> _Task_
Exactly as they appear, copy the lines from the start of the entries below to the line containing "Evidence codes: IEA electronic annotation", both ends included.

(Entries taken from a collection)
# regulation of multicellular organism growth

Organism: Canis lupus familiaris
Source: Gene Ontology annotations
Aspect: biological process
Evidence codes: IEA electronic annotation

Any process that modulates the frequency, rate or extent of growth of the body of an organism so that it reaches its usual body size.

Genes annotated directly (2):
- FTO (FTO alpha-ketoglutarate dependent dioxygenase): involved in, IEA
- STAT5A (signal transducer and activator of transcription 5A): involved in, IEA

Further genes annotated to more specific terms (8):
- EZR (ezrin)
- GDF15 (growth differentiation factor 15)
- GHR (growth hormone receptor)
- GHRHR (growth hormone releasing hormone receptor)
- PLS1 (plastin 1)
- SH3PXD2B (SH3 and PX domains 2B)
- SMO (smoothened, frizzled class receptor)
- VIL1 (villin 1)

Identifier: GO:0040014
Synonyms: regulation of body growth; regulation of body size
Parent terms: is a regulation of developmental growth; is a regulation of multicellular organismal process
Regulates: regulates multicellular organism growth
Child terms with annotated genes: negative regulation of multicellular organism growth (1); positive regulation of multicellular organism growth (7)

> _Reply to the exercise_
# regulation of multicellular organism growth

Organism: Canis lupus familiaris
Source: Gene Ontology annotations
Aspect: biological process
Evidence codes: IEA electronic annotation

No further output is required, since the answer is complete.